No parece que tenga ganas de continuar la conversación, pero, por la razón que sea, yo sí. De repente siento el deseo de aplacarla, de caerle bien.
—¿Por qué lo haces? —le pregunto—. Lo de protestar.
Me mira con petulancia, como si no le mereciera la pena molestarse en responder.
—Porque es importante.
—Ah.
—Y trabajo en el centro de mujeres maltratadas. Deberías ofrecerte como voluntaria.
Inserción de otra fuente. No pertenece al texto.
Paper: PMC12501456
Gene lists read by software from the paper's tables and supplementary files (Rummagene). Names were converted to human gene symbols, whatever the organism studied; row order is not kept.

Column: sj-xlsx-6-alr-10.1177_25424823251385589.xlsx-SuppTable6-Unnamed_13
Genes (23): CXCL9 CSF1 TNFSF14 LIF CCL7 CCL25 IL22RA1 NRTN SIRT2 CXCL11 IFNG CX3CL1 CCL4 FGF19 IL12B NTF3 TSLP CCL8 IL2RB IL10 ARTN IL5 AXIN1

Column: sj-xlsx-7-alr-10.1177_25424823251385589.xlsx-SuppTable7-Unnamed_13
Genes (70): FGF19 IL12B TNF CXCL5 NRTN CCL25 TGFA IL10 CD40 CD6 IL5 SLAMF1 KITLG TNFSF10 CCL19 IL6 CCL20 CCL8 CCL13 TNFSF14 CXCL6 DNER LTA CCL2 SULT1A1 TNFSF11 CD244 CD274 CXCL11 CST5 ARTN CCL28 IL2 IL17C TSLP CX3CL1 IL22RA1 NTF3 CCL7 S100A12 CDCP1 SIRT2 TNFSF12 MMP10 CCL23 OSM TNFRSF11B CXCL9 IL17A LIFR AXIN1 IL10RB CCL11 ADA HGF CXCL1 IL18 IL7 LIF IL20RA NGF IL13 CSF1 TNFRSF9 CXCL10 CD5 IFNG IL2RB CCL4 IL4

Eso te sacaría de la seguridad de tu pequeño mundo —brama por encima de la música.
—Pero… ¿eso no te hace pensar que todos los hombres son malos?
—No, porque sé que todos los hombres son malos.
Ni siquiera sé por qué estoy teniendo esta conversación, pero no parece que pueda dejarla, y tampoco a ella.
—¿Qué me dices de enamorarse? ¿Cómo puedes tener un novio o un marido sabiendo esas cosas?
—Buena pregunta. —Bebe otro sorbo de cerveza y fulmina la sala con la mirada.
—¡Te lo dije de corazón! —grito para recuperar su atención—. Lo de que me gustaría agradecértelo de algún modo. ¿Puedo invitarte a un café? Quiero que me cuentes más sobre… lo que haces.
—¿En serio? —pregunta con desconfianza.
Asiento enérgicamente con la cabeza.
—De acuerdo —cede al fin—. Puedes telefonearme.
—¿Cómo te llamas?
Vacila.
—Miranda Hobbes. H-o-b-b-e-s. Puedes pedir mi número a información.
Y mientras se aleja asiento con la cabeza y hago el signo de marcar.